The house at 84 Martí Street in Santa Clara, Cuba, has been home to five generations of the Machado family.
The following interactions seem strange to me. We fall easily into a familial atmosphere: welcoming, inviting, loving, accepting, and comfortable—as if we have known each other our entire lives. In reality, we are almost complete strangers, but strangers bound by something infinitely more profound than the politics, cultures, and countries that had separated us. Although I need to continually be reminded of names, the smiles and laughter of familiarity fill the small house to its capacity, straightening the old, wooden columns and raising the sagging roof for the first time in a long time. It is as if the walls and the rooms and my aunts and cousins and father and grandfather can all breathe a huge sigh of relief, 60 years in the making. “Home at last” sounds quietly on the breeze, lazily meandering its way through the halls.

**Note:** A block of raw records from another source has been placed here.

Steroid biosynthesis in an organism or community that the file does not name
Subsystem of IFFL_catalytic_stage2 (tkn-tub/bioelectrodynamics), a genome-scale metabolic model of an organism or community that the file does not name. It holds 4 reactions.
The model file names no subsystems; reactions are grouped by the subsystem or pathway that their identifiers have in BiGG, VMH, KEGG or MetaCyc.

1. Mevalonate Kinase (ATP), EC 2.7.1.36
   ATP + (R)-Mevalonate → (R)-5-Phosphonatomevalonate + ADP + H+  (cytosol)

2. Phosphomevalonate Kinase, EC 2.7.4.2
   (R)-5-Phosphonatomevalonate + ATP → (R)-5-Diphosphomevalonate + ADP  (cytosol)

3. Diphosphomevalonate Decarboxylase, EC 4.1.1.33
   (R)-5-Diphosphomevalonate + ATP → ADP + CO2 + Isopentenyl Diphosphate + Orthophosphate  (cytosol)

4. Isopentenyl-Diphosphate D-Isomerase, EC 5.3.3.2
   Isopentenyl Diphosphate ⇌ Dimethylallyl Diphosphate  (cytosol)
One subsystem of Model Exported from COBRA Toolbox (emilpaulitz/PCM), a genome-scale metabolic model of an organism or community that the file does not name: 25 reactions.

Boundary reactions, cytosol, closed by default: Acetate; Adenosine 5-monophosphate; Coenzyme A; (R)-N6-dihydrolipoyl-L-lysyl-(protein); beta-D-glucose 6-phosphate; Guanosine diphosphate; Guanosine triphosphate; Glutamate; Nicotinamide adenine dinucleotide; D-Ribose; Uracil; tRNA(Glu).

Boundary reactions, cytosol, enters the system: CO2, carbon dioxide; Cytidine triphosphate; H+, proton; H2O, water; Hydrosulfide; Magnesium_cation; Nitrite; [GP0101] PC(16:0/18:2(9Z,12Z)); [GP0101] PC(18:1(9Z)_18:2(9Z,12Z)); [GP0101] PC(18:2(9Z,12Z)/18:2(9Z,12Z)); Sulfate; S-Adenosylmethionine.

Boundary reactions, chloroplast, enters the system: Photon.

Subsystem: import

My grandfather walks slowly through the home, here and there relating a story of things that he remembers from his childhood. The tile floors are the same; the room he used to sleep in seems so much smaller; the mango tree still curls its gnarled, prolific arms towards the courtyard’s square window of sky. It is a living artifact and yet a home still, being occupied by a family—our family—just as it was when my grandfather was a child.
I spend the night sleeping in the room that my grandfather once shared with my uncle Hilberto. I sleep in one bed while my aunt Marucha and cousin Yanet doze in the other. My cousin Yandy sleeps by the door. Someone snores all night, but I don’t know who. I dream about the past that surrounds me. —Mario Machado

This is the Machado family tomb in the Santa Clara cemetery. Five generations of my relatives are buried in this communal plot, as is common in Cuba.